START Records shown

One subsystem of Model Exported from COBRA Toolbox (emilpaulitz/PCM), a genome-scale metabolic model of Arabidopsis thaliana: 14 reactions and 12 genes.

1. Diffusion of selenate (analogously to SO4)
   Selenate [cytosol] <-> Selenate [chloroplast]

2. ATP:selenate adenylyltransferase, EC 2.7.7.4
   Adenosine 5-triphosphate + H+, proton + Selenate -> Diphosphate, Pyrophosphate + Adenylyl selenate  (chloroplast)
   Genes: APS3 [At4g14680] or APS4 [At5g43780] or APS1 [At3g22890] or APS2 [At1g19920]
   KEGG R04929; MetaNetX MNXR188836
   Note: Imported from aragem model, gpr from Uniprot

3. hydrogen selenide:NADP+ oxidoreductase, EC 1.8.1.9
   3 NADPH + 5 H+, proton + Selenite -> 3 H2O, water + 3 NADP+ + Hydrogen selenide  (chloroplast)
   Genes: lcl_NC_033798.1_prot_XP_020268373.1_10
   KEGG R03596; MetaNetX MNXR108282

4. Hydrogen-sulfide:ferredoxin oxidoreductase, EC 1.8.7.1
   3 H2O, water + 6 Oxidized ferredoxin + Hydrogen selenide <-> 8 H+, proton + 6 Reduced ferredoxin + Selenite  (chloroplast)
   Genes: LOC109834440
   KEGG R03600; MetaNetX MNXR104324

5. S-adenosyl-L-methionine:thiol S-methyltransferase, EC 2.1.1.9
   S-Adenosylmethionine + L-Selenocysteine <-> Adenosylhomocysteine + H+, proton + Se-Methyl-L-selenocysteine  (chloroplast)
   Genes: Q4VNK0
   KEGG R04931; MetaNetX MNXR195790

6. S-adenosyl-L-methionine:methaneselenol Se-methyltransferase, EC 2.1.1.-
   S-Adenosylmethionine + Methaneselenol <-> Adenosylhomocysteine + H+, proton + Dimethyl selenide  (chloroplast)
   KEGG R09369; MetaNetX MNXR112797

7. Se-methyl-L-selenocysteine methaneselenol-lyase (deaminating; pyruvate-forming), EC 4.4.1.1, 4.4.1.13
   H2O, water + Se-Methyl-L-selenocysteine -> Ammonia + Pyruvate + Methaneselenol  (chloroplast)
   Genes: CBL [At3g57050]
   KEGG R09366; MetaNetX MNXR191358

8. selenocystathionine L-homocysteine-lyase (deaminating), EC 4.4.1.13
   H2O, water + L-Selenocystathionine -> Ammonia + Pyruvate + Selenohomocysteine  (chloroplast)
   Genes: CBL [At3g57050]
   KEGG R04941; MetaNetX MNXR104316

9. Transport of Selenohomocysteine
   Selenohomocysteine [chloroplast] -> Selenohomocysteine [cytosol]

10. O3-Acetyl-L-serine acetate-lyase (adding hydrogen sulfide), EC 2.5.1.47
   O-Acetyl-L-serine + Hydrogen selenide -> Acetate + H+, proton + L-Selenocysteine  (chloroplast)
   Genes: LOC109830211 or LOC109830677 or lcl_NC_033795.1_prot_XP_020252994.1_761
   KEGG R03601; MetaNetX MNXR152862

11. plant cystathionine gamma-synthase, EC 2.5.1.48
   O-Phosphohomoserine + L-Selenocysteine -> Orthophosphate + L-Selenocystathionine  (chloroplast)
   Genes: MTO1 [At3g01120]

Boundary reactions, cytosol, both ways: Selenate.

Boundary reactions, cytosol, leaves the system: Selenohomocysteine.

Boundary reactions, chloroplast, leaves the system: Dimethyl selenide.

Genes: lcl_NC_033798.1_prot_XP_020268373.1_10, LOC109834440, LOC109830211, LOC109830677, lcl_NC_033795.1_prot_XP_020252994.1_761, APS3, APS4, APS1, APS2, CBL, MTO1, Q4VNK0

Subsystem: Selenocompound metabolism
KBase model GCF_000018325.1: Thiamine metabolism
Organism: Alkaliphilus oremlandii OhILAs
7 reactions and 5 genes.
The model file names no subsystems; reactions are grouped by the subsystem or pathway that their identifiers have in BiGG, VMH, KEGG or MetaCyc.

1. ATP:4-amino-5-hydroxymethyl-2-methylpyrimidine 5-phosphotransferase, EC 2.7.1.49
   ATP + Toxopyrimidine ⇌ ADP + H+ + 4-Amino-5-phosphomethyl-2-methylpyrimidine  (cytosol)
   Genes: CLOS_RS14195

2. ATP:4-amino-2-methyl-5-phosphomethylpyrimidine phosphotransferase, EC 2.7.4.7
   ATP + H+ + 4-Amino-5-phosphomethyl-2-methylpyrimidine ⇌ ADP + 4-Amino-2-methyl-5-diphosphomethylpyrimidine  (cytosol)
   Genes: CLOS_RS14195

3. 2-methyl-4-amino-5-hydroxymethylpyrimidine-diphosphate:4-methyl-5-(2-phosphoethyl)-thiazole 2-methyl-4-aminopyridine-5-methenyltransferase, EC 2.5.1.3
   4-Methyl-5--2-phosphoethyl-thiazole + 4-Amino-2-methyl-5-diphosphomethylpyrimidine ⇌ PPi + Thiamine phosphate  (cytosol)
   Genes: CLOS_RS14185

4. ATP:thiamin-phosphate phosphotransferase, EC 2.7.4.16
   ATP + H+ + Thiamine phosphate → ADP + TPP  (cytosol)

5. ATP:thiamine diphosphotransferase, EC 2.7.6.2
   ATP + Thiamin ⇌ AMP + TPP + H+  (cytosol)
   Genes: CLOS_RS07405

6. 1-Deoxy-D-xylulose-5-phosphate pyruvate-lyase (carboxylating), EC 2.2.1.7
   Pyruvate + H+ + Glyceraldehyde3-phosphate → CO2 + 1-deoxy-D-xylulose5-phosphate  (cytosol)
   Genes: CLOS_RS08260

7. ATP:4-methyl-5-(2-hydroxyethyl)-thiazole 2-phosphotransferase, EC 2.7.1.50
   ATP + 4-Methyl-5--2-hydroxyethyl-thiazole ⇌ ADP + H+ + 4-Methyl-5--2-phosphoethyl-thiazole  (cytosol)
   Genes: CLOS_RS14190

Genes: CLOS_RS14185, CLOS_RS14195, CLOS_RS07405, CLOS_RS08260, CLOS_RS14190
Model Exported from COBRA Toolbox (emilpaulitz/PCM): Pantothenate and CoA biosynthesis
Organism: an organism or community that the file does not name
13 reactions and 6 genes.

- H2O, water + 3-Aminopropanal + NAD+ + 0.844693 prot_Q9S795 -> NADH + H+, proton + beta-Alanine in the chloroplast. 3-aminopropanal:NAD+ oxidoreductase (EC 1.2.1.19, 1.2.1.3, 1.2.1.5), encoded by At1g74920. Imported from aragem model, gpr from Uniprot
- H2O, water + H+, proton + 3-Ureidopropionate + 0.448082 prot_standard -> beta-Alanine + CO2, carbon dioxide + Ammonia in the chloroplast. 3-ureidopropanoate amidohydrolase (EC 3.5.1.6), no gene assigned. Evidence and GPR from Uniprot or BRENDA
- NADPH + H+, proton + Uracil + 8.13316 prot_Q9LVI9 -> NADP+ + 5,6-Dihydrouracil in the chloroplast. 5,6-Dihydrouracil:NADP+ oxidoreductase (reversible) (EC 1.3.1.2), encoded by At3g17810.
- NADP+ + 5,6-Dihydrouracil + 32.5326 prot_Q9LVI9 -> NADPH + H+, proton + Uracil in the chloroplast. 5,6-Dihydrouracil:NADP+ oxidoreductase (EC 1.3.1.2), encoded by At3g17810.
- NADPH + H+, proton + 2-Acetolactate + 10.5542 prot_G00899 -> NADP+ + (R)-2,3-dihydroxy-3-methylbutanoate in the chloroplast. (R)-2,3-dihydroxy-3-methylbutanoate:NADP+ oxidoreductase (isomerizing) (reversible) (EC 1.1.1.86), encoded by ATJea_3G53840.
- NADP+ + (R)-2,3-dihydroxy-3-methylbutanoate + 3.28352 prot_G00899 -> NADPH + H+, proton + 2-Acetolactate in the chloroplast. (R)-2,3-dihydroxy-3-methylbutanoate:NADP+ oxidoreductase (isomerizing) (EC 1.1.1.86), encoded by ATJea_3G53840.
- (R)-2,3-dihydroxy-3-methylbutanoate + 0.599089 prot_G00814 -> H2O, water + 3-Methyl-2-oxobutanoate in the chloroplast. (R)-2,3-Dihydroxy-3-methylbutanoate hydro-lyase (EC 4.2.1.9), encoded by ATJea_3G33110.
- H2O, water + 3-Aminopropanal + NAD+ + 0.933783 prot_Q8W033 -> NADH + H+, proton + beta-Alanine in the chloroplast. 3-aminopropanal:NAD+ oxidoreductase (EC 1.2.1.19, 1.2.1.3, 1.2.1.5), encoded by At4g34240. Imported from aragem model, gpr from Uniprot
- H2O, water + 5,6-Dihydrouracil + 0.448082 prot_standard -> 3-Ureidopropionate in the chloroplast. 5,6-dihydrouracil amidohydrolase (EC 3.5.2.2), no gene assigned. Evidence and GPR from Uniprot or BRENDA
- 3-Ureidopropionate + 0.448082 prot_standard -> H2O, water + 5,6-Dihydrouracil in the chloroplast. 5,6-dihydrouracil amidohydrolase (reversible) (EC 3.5.2.2), no gene assigned. Evidence and GPR from Uniprot or BRENDA
- H2O, water + 3-Methyl-2-oxobutanoate + 0.599089 prot_G00814 -> (R)-2,3-dihydroxy-3-methylbutanoate in the chloroplast. (R)-2,3-Dihydroxy-3-methylbutanoate hydro-lyase (reversible) (EC 4.2.1.9), encoded by ATJea_3G33110.
- Glutamate + 3-Methyl-2-oxobutanoate + 0.0598707 prot_G00776 -> alpha-Ketoglutarate, 2-Oxoglutarate + L-Valine in the chloroplast. L-Valine:2-oxoglutarate aminotransferase (reversible) (EC 2.6.1.42), encoded by ATJea_3G45270.
- alpha-Ketoglutarate, 2-Oxoglutarate + L-Valine + 0.0846951 prot_G00776 -> Glutamate + 3-Methyl-2-oxobutanoate in the chloroplast. L-Valine:2-oxoglutarate aminotransferase (EC 2.6.1.42), encoded by ATJea_3G45270.

Genes: At1g74920, At4g34240, At3g17810, ATJea_3G45270, ATJea_3G53840, ATJea_3G33110
One subsystem of reconC (resendislab/Modeling_Heterogeneity_Cancer_Metabolism_MICOM), a genome-scale metabolic model of Homo sapiens: 15 reactions and 24 genes.

- CDP-diacylglycerol(2-) + myo-inositol <-> H+ + CMP(2-) + 1-phosphatidyl-1D-myo-inositol(1-) in the cytoplasm. phosphatidylinositol synthase (Homo sapiens) (EC 2.7.8.11), encoded by CDIPT [HGNC:1769]. PMID 2425833. NJ - reversibility of enzyme found in lit by NCD
- ATP(4-) + diglyceride <-> ADP(3-) + H+ + phosphatidate(2-) in the cytoplasm. Diacylglycerol phosphate kinase (homo sapiens) (EC 2.7.1.107), encoded by DGKA [HGNC:2849] or DGKB [HGNC:2850] or DGKD [HGNC:2851] or DGKE [HGNC:2852] or DGKG [HGNC:2853] or DGKH [HGNC:2854] or DGKI [HGNC:2855] or DGKQ [HGNC:2856] or DGKZ [HGNC:2857].
- H2O + phosphatidyl-L-serine(1-) <-> H+ + phosphatidate(2-) + L-serine in the cytoplasm. RE3301 (EC 3.1.4.4), encoded by PLD2 [HGNC:9068]. PMID 11182251.
- L-serine + phosphatidylcholine <-> choline + phosphatidyl-L-serine(1-) in the cytoplasm. Phosphatidylserine synthase homo sapiens (EC 2.7.8.8), encoded by PTDSS1 [HGNC:9587]. phosphatidylcholine as substrate NJ
- acetyl-CoA(4-) + choline <-> coenzyme A(4-) + acetylcholine in the cytoplasm. Choline O-acetyltransferase (EC 2.3.1.6), encoded by CHAT [HGNC:1912]. PMID 10861222. rev by uniprot NJ
- H2O + 1-lysophosphatidylcholine -> H+ + fatty acid anion + choline alfoscerate in the cytoplasm. lysophospholipase, encoded by LGALS13 [HGNC:15449] or CLC [HGNC:2014] or PLA2G4A [HGNC:9035]. PMID 9430701. phosphatidyl choline degradation NJ
- H2O + choline alfoscerate -> H+ + choline + sn-glycerol 3-phosphate(2-) in the cytoplasm. Glycerophosphodiester phosphodiesterase (Glycerophosphocholine) (EC 3.1.4.46), no gene assigned.
- NAD(1-) + sn-glycerol 3-phosphate(2-) <-> H+ + NADH(2-) + glycerone phosphate(2-) in the cytoplasm. glycerol-3-phosphate dehydrogenase (NAD) (EC 1.1.1.94), encoded by GPD1 [HGNC:4455]. PMID 11385633, 7772607. NAD-specific; see also G3PD2
- CDP-diacylglycerol(2-) + sn-glycerol 3-phosphate(2-) + 2 H+ -> CMP(2-) + phosphatidylglycerol phosphate in the cytoplasm. phosphatidyl-CMP: glycerophosphate phosphatidyltransferase (EC 2.7.8.11), encoded by PGS1 [HGNC:30029]. PMID 10799718.
- H2O + phosphatidylglycerol phosphate -> phosphate + phosphatidylglycerol(1-) + 3 H+ in the cytoplasm. Phosphatidylglycerol phosphate phosphatase (homo sapiens) (EC 3.1.3.27), encoded by PTPMT1 [HGNC:26965]. PMID 10799718.
- CDP-diacylglycerol(2-) + phosphatidylglycerol(1-) + H+ -> CMP(2-) + cardiolipin in the cytoplasm. cardiolipin synthase (homo sapiens), encoded by CRLS1 [HGNC:16148]. PMID 10799718.
- H2O + 2-acetyl-1-alkyl-sn-glycero-3-phosphocholine -> H+ + acetate + 1-alkyl-sn-glycero-3-phosphocholine in the extracellular space. Platelet-activating factor acetylhydrolase (EC 3.1.1.47), encoded by PLA2G7 [HGNC:9040]. PMID 8675689.
- acetyl-CoA(4-) + 1-alkyl-sn-glycero-3-phosphocholine -> coenzyme A(4-) + 2-acetyl-1-alkyl-sn-glycero-3-phosphocholine in the cytoplasm. alkyl glycerol phosphocholine acetyl transferase, no gene assigned.
- H+ + phosphatidyl-L-serine(1-) -> CO2 + phosphatidylethanolamine in the mitochondrion. Phosphatidylserine decarboxylase (EC 4.1.1.65), encoded by PISD [HGNC:8999]. PMID 15052331, 9370338. modified from TV version for hs NJ
- NADP(3-) + glycerol <-> H+ + NADPH(4-) + D-glyceraldehyde in the cytoplasm. Glycerol:NADP+ oxidoreductase Glycerolipid metabolism EC:1.1.1.2 EC:1.1.1.72, encoded by AKR1A1 [HGNC:380] or AKR1B1 [HGNC:381]. PMID 11716357, 6753936, 6815419, 8916913, 9693960.

Genes: CDIPT, CHAT, CRLS1, DGKA, DGKB, DGKD, DGKE, DGKG, DGKH, DGKI, DGKQ, DGKZ, GPD1, LGALS13, CLC, PLA2G4A, PLA2G7, PTPMT1, PGS1, PISD, PTDSS1, AKR1A1, AKR1B1, PLD2

Subsystem: Glycerophospholipid metabolism
AA2 (Toepfer-Lab/C7-maize-syncom): Glycerolipid metabolism
Organism: an organism or community that the file does not name
3 reactions and 10 genes.
The model file names no subsystems; reactions are grouped by the subsystem or pathway that their identifiers have in BiGG, VMH, KEGG or MetaCyc.

reaction | equation | compartment | EC | gene rule | PMID
ALCD19y: Alcohol dehydrogenase  glycerol  NADP | D-Glyceraldehyde + H+ + NADPH ⇌ Glycerol + NADP+ | cytosol | 1.1.1.2, 1.1.1.21, 1.1.1.372, 1.1.1.72 | WP_079210964.1 or WP_079212507.1 or WP_079213093.1 | -
DHAK: Dihydroxyacetone kinase | ATP + Dihydroxyacetone → ADP + Dihydroxyacetone phosphate + H+ | cytosol | 2.7.1.29 | WP_079213030.1 or WP_079213221.1 | -
GLYALDDr: D-Glyceraldehyde dehydrogenase | D-Glyceraldehyde + H2O + NAD+ → (R)-Glycerate + 2 H+ + NADH | cytosol | 1.2.1.3 | WP_064320092.1 or WP_079210645.1 or WP_079211754.1 or WP_079213092.1 or WP_079213775.1 | -

Genes: WP_079210964.1, WP_079212507.1, WP_079213093.1, WP_079213030.1, WP_079213221.1, WP_064320092.1, WP_079210645.1, WP_079211754.1, WP_079213092.1, WP_079213775.1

END Records shown

Task to carry out: Scan the records for lines that hold "deaminating", and reproduce each one you find.

Solution to the exercise:
7. Se-methyl-L-selenocysteine methaneselenol-lyase (deaminating; pyruvate-forming), EC 4.4.1.1, 4.4.1.13
8. selenocystathionine L-homocysteine-lyase (deaminating), EC 4.4.1.13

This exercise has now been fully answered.